In her victim impact statement, which she read aloud herself in the District Court a little over a year later, Ms Fenn said despite her painful injuries the bond she shared with Rover was “unbreakable”.
“Amber is still my best friend. That has not changed,” she said.
“The bond this tragic incident has given Amber and I is unbreakable.
“It’s a unique and lifelong friendship which we share that has not changed.”
Rover was found not guilty of a charge of aggravated causing serious harm with intent over the attack because she was deemed mentally incompetent at the time.

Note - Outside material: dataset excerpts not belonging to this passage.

Transcription factor: TBL1XR1 (TBL1X/Y related 1)
Organism: Homo sapiens
Source: TFLink, small- and large-scale evidence (part 3 of 3)

Targets, continued:
IL1RN, CTDSPL2, BLMH, SCAND1, PLEKHO2, CHMP5, C22orf46P, CSNK1A1, WDTC1, PRKRA, USP53, PCED1B, TMEM245, PRELID1, ASH1L, EXD2, ZNF66, CSRNP2, SH3BP1, SIL1, BAIAP3, TMEM14A, LRPAP1, ZCCHC14, MAT2A,
ZCCHC9, RPL3L, ATXN7L3B, SLC5A3, H2AZ2, IMPA2, SMIM1, BDP1, POGZ, PRR12, STAT2, PEG10, MGME1, TTC16, PIEZO1, PARP4, ATP6V1C1, SAR1A, GARIN5A, SERTAD3, PACRG, ADRM1, MFSD2B, KCTD2, EBPL,
MPV17, TMEM177, PDE11A, LENG8, UBE4B, ADSL, SLC3A2, ZNF426, FAM174A, MTARC1, PIGC, SPACA6, NHSL3, FKBP2, TRIM31, ARHGEF28, CPEB3, BAD, CNBD2, DGUOK, KRIT1, EXOSC7, AP1M1, BUB1, POMT2,
MYD88, TTF1, FBXW5, GOSR2, ZNF354A, TTC17, PSMB5, ZNF610, B4GALT3, TMEM182, NFX1, NOS3, MAP3K14, RAB4A, NAA20, PTGES2, MAD2L1, PGBD2, PRRC1, ADAM11, ANKRD46, GDI2, LYSET, RBP5, HSPBP1,
KPNA5, AK6, ZDHHC16, NCAPG, VGF, ZNF593, DDX21, C8orf76, C19orf25, PARP8, RAB11FIP3, FGB, HS6ST1, PTAR1, RTCA, IKZF5, GTF2E1, NR6A1, DOT1L, CHN2, UBAP2L, MISFA, BBS4, WDR43, NSUN5,
NUTF2, NUF2, CNTFR, RALB, COPS9, EIF5A, PCF11, CHCHD4, NAA40, CELF1, PDCD2, KAT7, SRRD, ENKUR, SLC7A8, TAFA4, PIGK, HMMR, ELF3, SLC37A3, TAF4B, ZBTB12, NR2F6, ACAA2, MAPK9,
COPB1, ARGLU1, ZNF19, C6orf89, TANK, CNOT11, CTDNEP1, ORC6, STOX1, RTKN2, ICE2, ALG5, CCDC127, TRIM8, HMG20B, CCR1, DVL1, TSG101, KRT8, SLC35D2, COG3, AMPD2, CASP10, WDR25, ZNF215,
IRF8, BIRC3, ERC1, APOB, ZNF490, ELL3, CKS1B, RHOH, INTS14, ZNF304, RPL4, POLR3E, OSBPL9, THAP11, LEPROTL1, METTL3, ATL1, DOCK2, TMEM69, CARD8, FOXQ1, MGAT2, TXNDC2, MAGI2, ERBIN,
MSL2, DDOST, VEPH1, C3orf18, AHR, DGLUCY, STX8, HMGXB3, ATG4D, MBD3L1, ZNF737, TAF7, WAPL, NNMT, SOS2, SLC1A5, ECHDC1, GAS2, LDHD, HNRNPL, ANXA4, MXRA7, ADGRF3, CEP41, FAM204A,
ITGB8, POLR2E, NDUFC2, TLN1, TSN, RPL36A-HNRNPH2, IFT46, NUP210, SLC25A16, FCGRT, SLC4A4, CCDC47, GFPT1, PUS3, DENND2B, ZNF768, CAPRIN1, MID1IP1, ZNF75D, ERMARD, DSTN, ACACA, ANKFY1, SERPIND1, PLOD3,
MPV17L2, SMARCA5, EFNB2, FMC1, FAM76B, PLCL2, TEN1, CNOT4, TMSB10, SNAI1, PTPN6, LITAF, MEX3B, CCT6A, RLIM, ENTPD5, PBX2, DENND5A, KCNJ4, AGAP1, MIDEAS, RUBCN, INAVA, HLCS, TM4SF1,
CPNE1, FAAH, MLF2, TIMM22, WIPI1, KDM2A, TSPAN9, LZTS3, TCIRG1, ABTB2, ZNF334, EDC3, IL32, SP5, BTBD2, ZNF3, TASP1, SOS1, CPT1A, TMEM41B, OGA, SPEF1, CFAP53, TNFRSF10D, H2AC25,
BRPF1, UBOX5, CCHCR1, CFAP74, FAM169A, UFD1, TFAM, GSK3B, POLR1H, SCRN2, CTR9, HLA-DMA, RIMOC1, PCCA, KLHL30, RCAN3, KMT2C, EXOC7, CDKL1, BRIX1, MRPL52, TUBD1, CELSR2, TNFRSF1B, CAPS,
JRK, CABIN1, VDAC1, SLC12A8, DMXL2, MAU2, SUGP2, BAIAP2, CAT, BAX, TYK2, ATP8A1, SYNPO, AP5S1, RWDD2A, SFN, WASHC2C, CYSRT1, POLE4, PLEKHG2, MAX, RPS6KA5, SZT2, ENY2, SLC38A3,
PHOSPHO2, LRRC56, B3GALT6, CNTN4, SESN1, ELOVL6, TMED4, C20orf96, RYBP, RPL10, LYSMD4, VAT1, ABHD4, PAPOLG, TTC9C, HSF2BP, DENND2D, MAP4, ANO6, MRPS34, FKBP9, RPE, ZNF587, OGT, SNX24,
NABP1, KCNJ11, DHX38, TMED8, PRIMPOL, HOXB6, ZNF24, AMZ2, KRTAP2-3, IL17RB, PAXIP1, TMEM272, KRT10, MROH8, ERCC3, TBC1D8, MAF1, OSGIN1, ELOVL2, NFE2L1, PRDM2, BUD13, C17orf75, TRPV2, MRPS18A,
EIF4EBP2, EMC7, MANSC1, ATP2A3, PRKCSH, BLOC1S4, HSPA1A, TBC1D20, GCC1, EEF1B2, AIP, LRTOMT, PER2, GPC6, C15orf61, SPRYD4, CILK1, LSG1, SOD2, DENND4C, DOP1B, NDUFA3, GOT2, ADH4, NOL6,
Organism: Mus musculus
Source: Mouse Genome Informatics, Mammalian Phenotype annotations of single-gene genotypes

Genes whose perturbation gives this phenotype (1):
- Tgfb2 (transforming growth factor, beta 2): Tgfb2<tm1Doe>/Tgfb2<tm1Doe> PMID:9217007

Phenotype: patent pulmonary valve
the pulmonary valve remains open during the cardiac cycle
Identifier: MP:0010611
Synonyms: open pulmonic valve; patent pulmonic valve; patent right arterial valve; patent right semi-lunar valve; patent right semilunar valve
Parent terms: is a abnormal pulmonary valve morphology
PRICKLE1, NAT16, KLK6, KCNG1, S100P, ACD, PARD6A, TMC6, NANOS1, TMEM120A, COL5A2, ERMP1, TRMU, RGS2, NKIRAS1, PRR9, TBC1D17, CHRNB4, SIGLEC7, FETUB, SBK2, TRIM38, RFFL, TRIP6, PVALB,
ZNF562, SYP, CCDC70, TTC21B, DDHD2, SLC9A8, TBC1D28, FGB, KLK2, RANBP6, PITRM1, OR4C46, OR5AS1, TOM1L1, SLC25A23, FYCO1, NME1-NME2, NME1, LRIF1, PCDHA9, RCAN1, RDH13, NPIPA5, ARL14, AP5M1,
MYH16, OOSP4A, SPRR3, CCDC187, ABLIM3, FEZF2, OR12D1, ZNF226, DNAJC12, S100A12, ABI3BP, KRT28, SLC2A9, LRRFIP2, USP17L2, USP17L7, GPNMB, ZNG1F, KIF3B, TMED9, HSPB3, PRSS55, MAGEB6, OOSP2, F11R,
MBL2, STAC, GOLGA1, OR10K2, MRPS6, TAF3, LMOD3, PIK3C2G, OR2H1, SLC22A7, RRP15, GIMAP6, CALCB, OR11A1, BDKRB2, CEACAM1, GRAMD4, NOLC1, CFHR3, URM1, RAB11A, TBCE, PCDHA13, GTPBP4, IARS1,
TNFAIP6, CLIC2, SLC27A2, DDR2, IFI44L, F8, SPATA4, PAEP, FOXA1, PLEKHG4, ANGPT1, VIT, ZNF705A, DMPK, DOP1B, EFCAB13, KLHL3, DKK4, PLGLB1, OR4K14, RNF133, VPS25, EXOC1, FSD2, EMB,
MED6, MARCHF7, CDH17, PODN, ZNF75A, IGFL2, SRPK2, KRTAP19-6, FHIP2A, AGPAT1, GALNT8, PSMC6, GARIN1B, LY96, S100A7, REXO2, TTC24, OR2B11, TINAGL1, ALDH3A1, PPIE, ABT1, APOA5, TRAF3, DHRS3,
CHD1L, HEPH, SPRR1B, MUC2, PIK3CA, FMO5, GPR34, OR5B2, TAF7, OR1B1, ATP6V1G3, PLSCR5, IFIT1, CSNK1G3, RPP21, TSEN15, RNLS, RAB7A, ATP6V1D, TRAPPC3L, CTNNB1, KIAA1210, LMTK2, IL23A, WASHC4,
PAGE3, TFG, ALDH1A1, CRYM, DDX60L, FBXO22, GBP6, OR4S2, PTP4A1, KRTAP4-9, LOC100996750, EPC2, OAS2, TRIB1, CDK16, TAS2R4, SPATA20, DIPK2A, MSANTD3, KRTAP9-2, ATG16L2, NDUFA9, SYNPO2L, FER1L6, AKAP3,
RHOBTB3, CR1L, LRRC43, ECM1, PARP14, TCL1A, PDE6H, BICDL1, ANAPC10, PBX1, HS3ST2, DEFB115, LGR5, EPS8L1, CAPN8, TAFAZZIN, HCLS1, ZNF324B, PZP, MRPL13, NAT10, HAL, COQ8B, PSORS1C1, LBR,
SERP1, SERTAD1, OR2T5, NXF1, COL14A1, SOD3, ACMSD, BDKRB1, C5AR1, INHBE, G6PC2, BBX, GREM1, ARHGEF10, SSTR2, SNX20, LRRC70, IDS, CTR9, OR10X1, ALOXE3, DUSP28, ADAM28, TMEM39A, FARP1,
SPATA31F1, LGALS12, CPLX2, RFX3, ST8SIA5, SLC35B3, CXCL9, GRAMD1C, CYP4A22, KRTAP21-1, CXCL10, LLGL1, SELENOK, LHFPL1, DMD, GDPD1, KCNK15, RIOK2, OSTN, ENTREP1, ZFHX4, SLC10A4, UGT2B7, NEBL, OR11H1,
TIPRL, GOLT1A, HOMEZ, HESX1, IL33, SEC24A, CPAMD8, CA9, BAZ2A, OR6K6, ECM2, KCTD16, SETD4, SPACA4, ERBB2, DEFB104B, PGA3, ZNRF2, SFI1, MGAT5B, MRGPRX4, HSFX4, TTC23, OR6F1, KRT38,
OR52A1, CTCF, RCOR3, COG2, PRAMEF33, RBAK-RBAKDN, KCNJ3, AFM, TAS2R9, OR8H3, MGP, ABCG1, SNRPB2, SLC9A9, DUT-AS1, RYR1, UNC93A, DUSP22, AOC3, SGMS2, OR2A2, PLEKHA6, A4GNT, TRPM6, TP53INP2,
MYO16, EME1, SLC13A1, EREG, AQP10, SYS1, SUSD6, PTPRM, SCYL3, SMIM20, RABGAP1, DIO2, CBLL1, GSTA3, FSHB, PBDC1, OR4A16, DEFB131B, DEFB131A, GALP, OR56A4, IFI27, KLHL36, TRAK2, RHOH,
CCDC149, MYSM1, RNASEL, PHACTR1, IGFL1, CNTF, SNX13, DNASE1L3, SLC50A1, INSL4, ZNF789, SRI, ARHGAP9, PP2D1, CNGA3, CCNI, NECAB3, SELENOP, SERPINA2, GNAT3, TCN1, PER2, TINF2, PPM1M, UQCC6,
FAM236A, UFM1, TRAPPC6A, DNPEP, ZMIZ1, SPG11, PLEKHM3, HSPA13, CA4, CYLC2, TEX13D, HSPB7, STMND1, SHISA5, CPNE5, IYD, PLD4, IFI30, CORO1A, TAMALIN, TBC1D19, RSPH3, DGUOK, APOL3, ERCC6L,
ATP7A, PGK1, F9, PYDC2, NAT8, IDI2, CD163, OR4K13, TNS4, ATP10B, KLK10, TM4SF4, PCDHB7, SLF2, PRKD1, OR8K5, MT1HL1, RGS21, OR4M2B, CAPZA2, CEP70, INPP5K, ENAM, RASGRP4, CNDP2,
PMFBP1, TBC1D21, OR2C1, ANKHD1-EIF4EBP3, PABIR1, AGGF1, SBDS, GRM5, PLB1, NKAPD1, TRIM49, GSDME, AOAH, CSF2RB, UBE2B, HNF1A, CDKL3, KRTAP4-6, FABP2, TMEM97, LRRN4CL, MIOX, SF3B1, OR14I1, TAS2R50,
COA6, OR52I2, BDNF, KRABD2, UHMK1, USP17L30, RIC8B, USP17L28, USP17L22, USP17L23, USP17L20, MANEA, USP17L5, USP17L29, USP17L26, USP17L27, USP17L24, USP17L25, GFI1, USP17L15, USP17L13, USP17L11, OR10K1, ATP2C1, ANKRD40,
SLC22A14, DYNLRB2, NUDT4B, H2BC6, CCDC191, EPYC, ARFGEF3, DKK1, BTN3A3, CATSPERE, CHIA, OR8K1, TRPV1, OR4K2, DOT1L, TBL1X, PKD2L2, GNE, RGPD2, DCUN1D1, IL10, OR52H1, IQCF3, ZIK1, CDC20B,
LMAN2, NAMPT, LSM10, IQCF2, H2BC12, SERPINB5, MARK1, NAP1L2, CALN1, LGALS16, NUP107, BPNT1, TAC3, ANKRD7, MPP3, RPS3A, SLC31A2, SCGB1D1, ELOF1, BRD2, GYS2, TAS2R13, SLC44A5, BAAT, SYNGAP1,
ZNHIT1, OR8S1, IQCF5, BCOR, SCG3, CD2, ABHD16A, HSFX3, KCNF1, GJB1, LCE1E, IL15, KIF2C, PNKD, ARSJ, TCF7L2, DEFB103B, GPR4, LAMTOR3, SEC62, TMEM116, PDIK1L, MINDY1, PRUNE1, ALG2,
SEC61B, PAX4, FGFBP1, ANKUB1, SULT2A1, UBASH3B, PTPMT1, COX19, PLCB4, SPACA5, PTPRN2, MPPED2, RNASEH2A, EPPIN, RNF17, COQ4, MICU3, OR52E5, BPNT2, NLGN1, TYK2, WBP2NL, SYTL5, CHAMP1, APOBEC3C,
CFAP20DC, AP4B1, NPC1L1, JKAMP, L3HYPDH, NDUFAF3, GABRG1, NEK3, BSN, UGT1A3, SEC16B, DEFB103A, HDX, UBA52, ZIM3, STAM, RTL3, SP8, YTHDF3, KRTAP6-1, FKBP2, BEND2, CKS1B, RANBP17, METTL16,
ATF5, SHC1, DEPDC5, GLO1, DNAAF5, SMIM5, IL38, ZCWPW2, SNORC, ARTN, MAPK13, ACTBL2, CEP295, FRG1, DDI2, MAGEA10, CRY1, IFNL3, RTF2, SETD1A, VTI1A, SPEG, MYC, OR52E2, AADACL2,
DDX43, ZNF800, ATOSA, PDP2, CLEC12A, BMX, ADAMTS10, GKAP1, KRTAP4-8, EIF2D, HDHD2, GOLGA6L7, BCL2L2, BLOC1S2, TAAR1, RGPD1, CRHBP, COMMD2, AFF4, FBLN1, RAD17, WASH8P, SAMD4B, GMFG, GAPT,
OR4C16, GOSR2, OR4N2, WHR1, MOK, FAM177B, STRADB, AWAT1, PPP1R10, SRBD1, AMY1A, TGFBR1, OR10A4, TPBG, KICS2, GADL1, S100A9, CLEC5A, TZMP1, TTC4, NISCH, GAST, PI4K2A, GIPR, KRTAP9-1,
FAM91A1, CCL22, TMPRSS11D, IL2, CHRNA9, SLC43A3, CRISP3, PPP1R16B, FOXK2, RERGL, KRTAP12-2, DENND6A, LIPK, PIKFYVE, LAMB1, WDR6, FUT8, CHTOP, MTMR11, ACTA2, CIBAR1, ATAD5, SELL, MCAT, PROC,
VSNL1, PLA1A, MXD1, TNFSF15, GPN2, OR5P2, PPP3CC, CBR3, NEFL, SEPHS2, WDR11, CLCN3, NEK1, SCG2, MPP2, HBG1, CASC3, TMEM38A, NOP56, GPR6, ADH6, SLAMF7, RAB43, TPTE, FDCSP,
COLEC12, NACA2, TFAP2B, KIF11, FABP1, TBC1D3K, TIPE3, IDE, TBC1D3E, KCTD17, CSNK2A3, ANKRD42, PSMD14, MSI2, VPS13A, SLTM, FLCN, PDE7B, BTG4, BPIFA3, ZNF253, IQANK1, DRC11L, KLHDC8B, PLAAT2,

The court heard that, at the time of the incident, Rover had undiagnosed schizophrenia.
“Those actions weren’t those of my best friend but it was an action of an illness that was unknown,” Ms Fenn said.
With maturity beyond her years, the then 18-year-old said the incident had caused her to change her perspective on life.
“If I could I wouldn’t change anything as Amber has had the chance to get the help she needs and I have grown up so much from this experience,” she said.
“This whole experience has helped me in a weird way to think differently about life.”
After a later hearing, Ms Fenn spoke briefly outside court, describing Rover as an “amazing person”.
“It’s just been about support and forgiveness and just putting yourself out of the situation and seeing how they feel,” she said.
“It’s been hard but I wouldn’t change a thing.”
Judge Jo-Anne Deuter set a limiting term – a period in mental health detention equivalent to a jail term for an offender found mentally incompetent – of five and a half years during a sentencing hearing for Rover in August 2019. Taking into account time already spent in custody, the limiting term was reduced to four years and five months.
During those remarks, Judge Deuter said Ms Fenn’s forgiveness and support of Rover “says a great deal about a strong friendship”.